The profit-starved banking industry has picked up the scent of wealth. The result: private banks that pamper CEOs and others flush with cash. The era of bank as brand, banking for the busy, is in full swing.

By now, you've seen the ads in Fortune, The New York Times Magazine and other high-toned publications. Alongside pitches for Porsches, Neiman-Marcus, Rolex watches and hand-blown bottles of 21-year-old Glenlivet scotch, they typically feature a man in his mid-40s, dressed smartly in a pinstriped shirt and bright bow tie. He's a private banker asking for roughly half a million dollars of your money. His message is simple: You don't have time to manage your financial affairs. Let me do the job in style.

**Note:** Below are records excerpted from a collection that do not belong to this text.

Source: Rummagene, which extracts columns of genes from supplementary tables. Genes are given as human symbols even where the study used another organism, and not in the table's order.

Genes (6): CYBB, DUOX1, DUOX2, GAPDH, NOX1, NOX4
Column: pone.0102699.pdf-1-Unnamed_0

Paper: PMC4165578
Gene lists read by software from the paper's tables and supplementary files (Rummagene). Names were converted to human gene symbols, whatever the organism studied; row order is not kept.

Genes (14): AGPAT3, CLVS2, D2HGDH, DYNC1H1, EIF4A2, HECW2, KDF1, KTI12, MGAT3, MGAT5B, NFIX, RAB11B, RAB8B, TSC1
Column: 41525_2024_411_MOESM1_ESM.pdf-4-Unnamed_1

Genes (95): ACVR2A, AGO4, AHDC1, ANK2, ANKH, ANKRD11, APBB1, ARID1B, ASH1L, ATP2B2, ATP4A, BRSK2, BTG3, CACNA1D, CAPRIN1, CASKIN1, CDK13, CELF1, CELF4, CHD2, CHD3, CHD8, CORO2B, CTCF, CTNNA2, CTNNB1, CYFIP2, DIP2A, DIP2C, DMPK, DPYSL2, DSCAM, DYNC1H1, EBF3, EHMT1, EPOR, GABBR2, GRIA2, GRIN2B, HDAC4, HECTD4, INTS3, ITGB4, ITPR3, KCNMA1, KCNQ3, KIF1B, KIF5C, KMT2A, KMT2C, MAPK8IP3, NCKAP1, NF1, NIPBL, NRXN1, NRXN3, OBSCN, PLXNA1, PLXNB1, PRDM16, PRR12, PSMD12, PSMD6, PTPRF, RAB11FIP4, RALGAPB, RFX3, RORB, RUNX1T1, SCN1A, SCN2A, SHANK2, SHANK3, SIN3A, SLC6A1, SLC6A2, SLC9A3, SMARCA2, SMARCC2, SPEN, TAF4, TANC2, TBCEL, TCF7L2, TLE3, TRIP12, TSC1, UBR1, UBR5, WAC, XPO1, YWHAG, ZBTB20, ZMYND11, ZMYND8
Column: 41525_2024_411_MOESM1_ESM.pdf-9-Unnamed_0

Genes (100): ACLY, ADCY5, ADNP, AP2S1, ASXL3, ATG13, ATG9B, ATP1A3, AUTS2, CACNA1E, CAMK2A, CAMTA2, CELF2, CGREF1, CORO1A, CREBBP, CSNK1E, CSNK2A1, CUL3, CYLD, DEAF1, DEDD, DLG4, DLL1, DNMT3A, DYRK1A, EFTUD2, FAM120A, FBXO11, FOXP1, GABRA1, GABRB3, GIGYF1, H3-3A, HAPSTR1, HNRNPD, HNRNPUL2, INO80D, IRF2BPL, ITSN1, KCNB1, KCNH7, KDM3B, KDM5B, KDM6B, KMT5B, KPNA1, MARK2, MBD5, MED13, MED13L, MED23, MEF2C, MEIS2, MLXIP, MRFAP1, MYO18A, MYT1L, NAA15, NAA25, NACC1, NAV3, PACS1, PAX5, PBX1, PHF12, PHF2, PHF21A, PIK3CA, POGZ, PPP1R9B, PRH1, PSMD11, PTEN, PTGDR2, RAI1, ROPN1, SATB2, SETD5, SKI, SPAST, SRPRA, STXBP1, SYK, SYNCRIP, SYNGAP1, SYT1, TAOK1, TBL1XR1, TBR1, TCF20, TCF4, TLE4, TLK2, TNPO3, TRAF2, USP49, VEZF1, WDFY3, ZMYM2
Column: 41525_2024_411_MOESM1_ESM.pdf-10-TRAF7

Genes (100): ABCE1, ABL1, ANP32A, AP3B2, ARF3, ARID2, ASXL1, BCL11A, BLTP2, BRD4, BRPF1, CACNA1C, CACNA1G, CAMK2G, CAMTA1, CASZ1, CNOT1, CNOT3, COL4A1, CPSF7, CTNND1, CTR9, DHX30, DMWD, DNM1L, EIF4E, ENC1, ERF, FBN1, FUBP3, G3BP1, GLI3, GNAI1, H4C11, HECW2, ITPR1, KANSL1, KAT6A, KAT6B, KBTBD7, KIF11, KIF1A, KIF2A, KMT2D, LDB1, LONP1, MAP1A, MAP3K7, MBD6, MIB1, MKX, MORC2, MSI1, MSL2, MTOR, MYCN, NALCN, NFIA, NFIB, NFIX, NLGN2, NOTCH1, NR4A2, NSD1, NTRK2, NUP155, PAFAH1B1, PAPOLG, PHF3, PIK3R2, PPM1D, PPP2R5D, PRKG2, PRPF8, PRR14L, PSMC3, PTCH1, PTPN11, PUF60, QRICH1, RAB11B, RHOBTB2, RIT1, RYR2, SEMA6B, SETD1A, SETD1B, SETD2, SF3B2, SLC2A1, SMARCA4, SMARCE1, SOS1, SOX5, SPRY2, TERF2, TM9SF4, TSHZ1, ZBTB21, ZNF462
Column: 41525_2024_411_MOESM1_ESM.pdf-11-ZNF292

Genes (100): ABCC9, ACTL6B, ADGRB1, AFF3, AGO1, ALDH18A1, ANK3, ARF1, ARHGAP35, ARID1A, ARID5B, ARIH1, ASXL2, ATF2, ATP1A2, ATP1B1, ATP2B1, ATP6V0A1, ATP6V1A, BAP1, BCL11B, BICD2, BLTP1, BRAF, BRD3, BRSK1, BRWD1, C3, CACNA1A, CAMK2B, CASKIN2, CBX5, CDC42, CDC42BPB, CDK8, CHAMP1, CHD4, CHD7, CLPTM1, CPD, CSDE1, CUX2, DDB1, EIF4A2, ELAVL3, ERLIN1, FBN2, FRMD5, GAPVD1, HDLBP, HECTD1, HIC2, HNF4A, INHBA, JAG1, KBTBD6, KDM1A, LARP1, LRFN3, MED24, MSANTD2, MYH3, NPR1, PAK1, PAX2, PDE10A, PRKCB, PUM2, RBBP4, SALL3, SBNO2, SCAF1, SCAPER, SCN3A, SCUBE3, SF1, SF3B3, SNRNP200, SOX2, SOX4, SOX9, SPTAN1, STAT1, STX1B, SUPT6H, TAB2, TAOK3, TBX3, TERF2IP, TNPO2, TNRC6A, TNRC6B, TRPM3, TRRAP, UBTF, WDR26, WDR48, ZBTB10, ZBTB34, ZNF536
Column: 41525_2024_411_MOESM1_ESM.pdf-12-SOX11
Paper: PMC13796137
Gene lists read by software from the paper's tables and supplementary files (Rummagene). Names were converted to human gene symbols, whatever the organism studied; row order is not kept.

Column: v1.xml-Table_4-; Table_1.xlsx-TableS26_claim_ledger-Supplementary_Table_S26_Claim_ledger
Genes (8): C4A C9 C7 C6 C12orf57 C5 C3 C2
Paper: PMC4475291
Gene lists read by software from the paper's tables and supplementary files (Rummagene). Names were converted to human gene symbols, whatever the organism studied; row order is not kept.

Column: 12863_2015_Article_232.pdf-2-Genes
Genes (18): ABCB1, ADH1A, ADH1B, ADH1C, ADRB2, AHR, CYP2J2, DPYD, F5, HMGCR, MTHFR, NR1I2, P2RY1, P2RY12, PTGS2, SCN5A, TPMT, UGT1A1

Column: 12863_2015_Article_232.pdf-3-CYP3A5
Genes (15): ADRB1, ANKK1, CYP2A6, CYP2C19, CYP2C9, CYP3A4, CYP3A5, DRD2, GSTP1, KCNH2, KCNJ11, SLCO1B1, SULT1A1, VDR, VKORC1

Column: 12863_2015_Article_232.pdf-6-Genes
Genes (19): ABCB1, ADH1A, ADH1B, ADH1C, ADRB2, AHR, CYP2C19, CYP3A5, F5, HMGCR, KCNH2, MTHFR, NR1I2, P2RY1, P2RY12, PTGS2, SCN5A, TPMT, UGT1A1

Column: 12863_2015_Article_232.pdf-7-ADRB1
Genes (11): ADRB1, ANKK1, COMT, CYP2A6, CYP2B6, DRD2, GSTP1, SLC19A1, SLCO1B1, VDR, VKORC1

As automobiles, liquor, clothing and cars move upscale, banks are following suit. Stung by tough times and industrywide consolidation, they're targeting the wealthy, predominantly chief executives and other nouveau riche spawned by the go-go 80s. This is banking for the busy: banking as brand. The aim is to offer a comprehensive package of financial services, including credit, trust, cash management and investment counseling. It's a new twist on an old marketing approach to rank-and-file customers: the bundling of bank products. But this time, the stakes are vastly higher.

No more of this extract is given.